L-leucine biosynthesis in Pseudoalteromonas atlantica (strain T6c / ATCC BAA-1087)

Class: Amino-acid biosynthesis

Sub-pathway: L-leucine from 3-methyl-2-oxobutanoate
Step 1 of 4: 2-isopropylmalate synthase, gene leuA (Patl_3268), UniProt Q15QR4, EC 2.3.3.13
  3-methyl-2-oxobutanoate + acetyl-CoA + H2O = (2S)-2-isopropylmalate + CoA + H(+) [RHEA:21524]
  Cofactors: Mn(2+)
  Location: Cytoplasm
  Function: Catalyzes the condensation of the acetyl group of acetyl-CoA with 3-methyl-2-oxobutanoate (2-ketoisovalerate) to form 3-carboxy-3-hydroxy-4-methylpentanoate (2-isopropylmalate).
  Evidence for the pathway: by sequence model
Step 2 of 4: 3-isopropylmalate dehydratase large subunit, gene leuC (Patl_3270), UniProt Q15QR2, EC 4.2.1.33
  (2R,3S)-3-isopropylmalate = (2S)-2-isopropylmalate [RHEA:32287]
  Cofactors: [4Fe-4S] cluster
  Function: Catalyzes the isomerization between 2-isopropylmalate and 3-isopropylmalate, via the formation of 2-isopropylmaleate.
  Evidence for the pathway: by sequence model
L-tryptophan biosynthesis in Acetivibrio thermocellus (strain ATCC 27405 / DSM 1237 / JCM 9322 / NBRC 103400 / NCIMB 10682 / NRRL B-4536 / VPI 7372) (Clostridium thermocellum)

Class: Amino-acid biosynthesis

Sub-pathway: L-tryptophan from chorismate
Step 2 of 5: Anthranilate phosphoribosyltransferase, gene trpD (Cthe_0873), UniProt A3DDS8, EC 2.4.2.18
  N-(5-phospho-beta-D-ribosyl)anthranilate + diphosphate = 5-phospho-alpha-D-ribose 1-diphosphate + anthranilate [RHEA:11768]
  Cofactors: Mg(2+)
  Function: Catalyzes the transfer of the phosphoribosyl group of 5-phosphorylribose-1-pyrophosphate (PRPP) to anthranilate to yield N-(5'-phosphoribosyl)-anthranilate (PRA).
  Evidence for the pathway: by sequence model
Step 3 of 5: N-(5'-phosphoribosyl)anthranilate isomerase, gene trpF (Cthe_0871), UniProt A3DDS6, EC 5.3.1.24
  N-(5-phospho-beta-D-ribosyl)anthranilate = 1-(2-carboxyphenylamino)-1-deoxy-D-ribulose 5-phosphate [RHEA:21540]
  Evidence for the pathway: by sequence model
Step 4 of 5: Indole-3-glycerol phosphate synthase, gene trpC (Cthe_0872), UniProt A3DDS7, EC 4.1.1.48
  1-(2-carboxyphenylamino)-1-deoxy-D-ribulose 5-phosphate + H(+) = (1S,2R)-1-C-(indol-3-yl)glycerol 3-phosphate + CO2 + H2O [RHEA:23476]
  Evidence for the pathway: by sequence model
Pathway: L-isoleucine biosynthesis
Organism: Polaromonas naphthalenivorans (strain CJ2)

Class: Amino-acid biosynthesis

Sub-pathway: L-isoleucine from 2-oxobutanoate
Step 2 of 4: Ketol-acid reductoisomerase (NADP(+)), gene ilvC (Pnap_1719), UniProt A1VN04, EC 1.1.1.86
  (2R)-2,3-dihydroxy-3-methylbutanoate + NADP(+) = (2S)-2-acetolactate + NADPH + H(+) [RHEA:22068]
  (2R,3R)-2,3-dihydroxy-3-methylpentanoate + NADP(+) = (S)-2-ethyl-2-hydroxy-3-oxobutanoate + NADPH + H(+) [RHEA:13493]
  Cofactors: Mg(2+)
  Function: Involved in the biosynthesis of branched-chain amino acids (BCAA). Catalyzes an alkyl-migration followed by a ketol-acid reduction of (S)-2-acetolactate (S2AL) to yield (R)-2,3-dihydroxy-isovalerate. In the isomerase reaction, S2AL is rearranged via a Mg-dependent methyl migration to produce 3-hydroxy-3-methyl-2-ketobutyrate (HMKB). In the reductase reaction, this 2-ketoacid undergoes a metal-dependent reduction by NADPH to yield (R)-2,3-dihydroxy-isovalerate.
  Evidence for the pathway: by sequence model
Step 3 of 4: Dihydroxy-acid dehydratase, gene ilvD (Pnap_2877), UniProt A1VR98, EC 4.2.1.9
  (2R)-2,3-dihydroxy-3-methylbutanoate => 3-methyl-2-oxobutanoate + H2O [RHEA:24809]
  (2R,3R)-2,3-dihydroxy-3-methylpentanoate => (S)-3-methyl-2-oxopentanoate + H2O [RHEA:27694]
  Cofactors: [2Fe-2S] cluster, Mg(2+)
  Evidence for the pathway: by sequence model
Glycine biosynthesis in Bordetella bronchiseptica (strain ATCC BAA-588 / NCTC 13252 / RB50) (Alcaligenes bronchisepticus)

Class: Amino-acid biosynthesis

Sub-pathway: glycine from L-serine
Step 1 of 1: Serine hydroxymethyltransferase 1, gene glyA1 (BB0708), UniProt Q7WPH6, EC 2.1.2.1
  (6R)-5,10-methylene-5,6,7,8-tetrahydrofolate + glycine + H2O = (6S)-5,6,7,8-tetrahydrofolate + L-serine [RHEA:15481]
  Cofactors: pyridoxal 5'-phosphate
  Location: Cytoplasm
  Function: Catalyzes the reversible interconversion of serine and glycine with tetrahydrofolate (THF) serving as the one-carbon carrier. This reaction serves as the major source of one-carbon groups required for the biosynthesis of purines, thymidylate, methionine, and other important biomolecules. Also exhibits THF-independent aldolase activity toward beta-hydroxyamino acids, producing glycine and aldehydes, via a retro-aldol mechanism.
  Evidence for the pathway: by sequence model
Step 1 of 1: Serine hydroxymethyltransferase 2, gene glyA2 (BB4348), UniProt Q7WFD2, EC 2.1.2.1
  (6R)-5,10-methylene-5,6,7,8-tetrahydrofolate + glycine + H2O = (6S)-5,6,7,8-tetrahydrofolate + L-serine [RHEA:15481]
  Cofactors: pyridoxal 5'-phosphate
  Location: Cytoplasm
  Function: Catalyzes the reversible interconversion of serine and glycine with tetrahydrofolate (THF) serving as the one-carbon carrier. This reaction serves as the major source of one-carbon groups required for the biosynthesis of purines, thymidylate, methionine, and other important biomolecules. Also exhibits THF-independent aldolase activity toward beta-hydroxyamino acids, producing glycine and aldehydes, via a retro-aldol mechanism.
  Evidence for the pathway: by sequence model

======

** Work to be completed **
Exact transcription of the listing is needed, with no line left out.

** Response area **
L-leucine biosynthesis in Pseudoalteromonas atlantica (strain T6c / ATCC BAA-1087)

Class: Amino-acid biosynthesis

Sub-pathway: L-leucine from 3-methyl-2-oxobutanoate
Step 1 of 4: 2-isopropylmalate synthase, gene leuA (Patl_3268), UniProt Q15QR4, EC 2.3.3.13
  3-methyl-2-oxobutanoate + acetyl-CoA + H2O = (2S)-2-isopropylmalate + CoA + H(+) [RHEA:21524]
  Cofactors: Mn(2+)
  Location: Cytoplasm
  Function: Catalyzes the condensation of the acetyl group of acetyl-CoA with 3-methyl-2-oxobutanoate (2-ketoisovalerate) to form 3-carboxy-3-hydroxy-4-methylpentanoate (2-isopropylmalate).
  Evidence for the pathway: by sequence model
Step 2 of 4: 3-isopropylmalate dehydratase large subunit, gene leuC (Patl_3270), UniProt Q15QR2, EC 4.2.1.33
  (2R,3S)-3-isopropylmalate = (2S)-2-isopropylmalate [RHEA:32287]
  Cofactors: [4Fe-4S] cluster
  Function: Catalyzes the isomerization between 2-isopropylmalate and 3-isopropylmalate, via the formation of 2-isopropylmaleate.
  Evidence for the pathway: by sequence model
L-tryptophan biosynthesis in Acetivibrio thermocellus (strain ATCC 27405 / DSM 1237 / JCM 9322 / NBRC 103400 / NCIMB 10682 / NRRL B-4536 / VPI 7372) (Clostridium thermocellum)

Class: Amino-acid biosynthesis

Sub-pathway: L-tryptophan from chorismate
Step 2 of 5: Anthranilate phosphoribosyltransferase, gene trpD (Cthe_0873), UniProt A3DDS8, EC 2.4.2.18
  N-(5-phospho-beta-D-ribosyl)anthranilate + diphosphate = 5-phospho-alpha-D-ribose 1-diphosphate + anthranilate [RHEA:11768]
  Cofactors: Mg(2+)
  Function: Catalyzes the transfer of the phosphoribosyl group of 5-phosphorylribose-1-pyrophosphate (PRPP) to anthranilate to yield N-(5'-phosphoribosyl)-anthranilate (PRA).
  Evidence for the pathway: by sequence model
Step 3 of 5: N-(5'-phosphoribosyl)anthranilate isomerase, gene trpF (Cthe_0871), UniProt A3DDS6, EC 5.3.1.24
  N-(5-phospho-beta-D-ribosyl)anthranilate = 1-(2-carboxyphenylamino)-1-deoxy-D-ribulose 5-phosphate [RHEA:21540]
  Evidence for the pathway: by sequence model
Step 4 of 5: Indole-3-glycerol phosphate synthase, gene trpC (Cthe_0872), UniProt A3DDS7, EC 4.1.1.48
  1-(2-carboxyphenylamino)-1-deoxy-D-ribulose 5-phosphate + H(+) = (1S,2R)-1-C-(indol-3-yl)glycerol 3-phosphate + CO2 + H2O [RHEA:23476]
  Evidence for the pathway: by sequence model
Pathway: L-isoleucine biosynthesis
Organism: Polaromonas naphthalenivorans (strain CJ2)

Class: Amino-acid biosynthesis

Sub-pathway: L-isoleucine from 2-oxobutanoate
Step 2 of 4: Ketol-acid reductoisomerase (NADP(+)), gene ilvC (Pnap_1719), UniProt A1VN04, EC 1.1.1.86
  (2R)-2,3-dihydroxy-3-methylbutanoate + NADP(+) = (2S)-2-acetolactate + NADPH + H(+) [RHEA:22068]
  (2R,3R)-2,3-dihydroxy-3-methylpentanoate + NADP(+) = (S)-2-ethyl-2-hydroxy-3-oxobutanoate + NADPH + H(+) [RHEA:13493]
  Cofactors: Mg(2+)
  Function: Involved in the biosynthesis of branched-chain amino acids (BCAA). Catalyzes an alkyl-migration followed by a ketol-acid reduction of (S)-2-acetolactate (S2AL) to yield (R)-2,3-dihydroxy-isovalerate. In the isomerase reaction, S2AL is rearranged via a Mg-dependent methyl migration to produce 3-hydroxy-3-methyl-2-ketobutyrate (HMKB). In the reductase reaction, this 2-ketoacid undergoes a metal-dependent reduction by NADPH to yield (R)-2,3-dihydroxy-isovalerate.
  Evidence for the pathway: by sequence model
Step 3 of 4: Dihydroxy-acid dehydratase, gene ilvD (Pnap_2877), UniProt A1VR98, EC 4.2.1.9
  (2R)-2,3-dihydroxy-3-methylbutanoate => 3-methyl-2-oxobutanoate + H2O [RHEA:24809]
  (2R,3R)-2,3-dihydroxy-3-methylpentanoate => (S)-3-methyl-2-oxopentanoate + H2O [RHEA:27694]
  Cofactors: [2Fe-2S] cluster, Mg(2+)
  Evidence for the pathway: by sequence model
Glycine biosynthesis in Bordetella bronchiseptica (strain ATCC BAA-588 / NCTC 13252 / RB50) (Alcaligenes bronchisepticus)

Class: Amino-acid biosynthesis

Sub-pathway: glycine from L-serine
Step 1 of 1: Serine hydroxymethyltransferase 1, gene glyA1 (BB0708), UniProt Q7WPH6, EC 2.1.2.1
  (6R)-5,10-methylene-5,6,7,8-tetrahydrofolate + glycine + H2O = (6S)-5,6,7,8-tetrahydrofolate + L-serine [RHEA:15481]
  Cofactors: pyridoxal 5'-phosphate
  Location: Cytoplasm
  Function: Catalyzes the reversible interconversion of serine and glycine with tetrahydrofolate (THF) serving as the one-carbon carrier. This reaction serves as the major source of one-carbon groups required for the biosynthesis of purines, thymidylate, methionine, and other important biomolecules. Also exhibits THF-independent aldolase activity toward beta-hydroxyamino acids, producing glycine and aldehydes, via a retro-aldol mechanism.
  Evidence for the pathway: by sequence model
Step 1 of 1: Serine hydroxymethyltransferase 2, gene glyA2 (BB4348), UniProt Q7WFD2, EC 2.1.2.1
  (6R)-5,10-methylene-5,6,7,8-tetrahydrofolate + glycine + H2O = (6S)-5,6,7,8-tetrahydrofolate + L-serine [RHEA:15481]
  Cofactors: pyridoxal 5'-phosphate
  Location: Cytoplasm
  Function: Catalyzes the reversible interconversion of serine and glycine with tetrahydrofolate (THF) serving as the one-carbon carrier. This reaction serves as the major source of one-carbon groups required for the biosynthesis of purines, thymidylate, methionine, and other important biomolecules. Also exhibits THF-independent aldolase activity toward beta-hydroxyamino acids, producing glycine and aldehydes, via a retro-aldol mechanism.
  Evidence for the pathway: by sequence model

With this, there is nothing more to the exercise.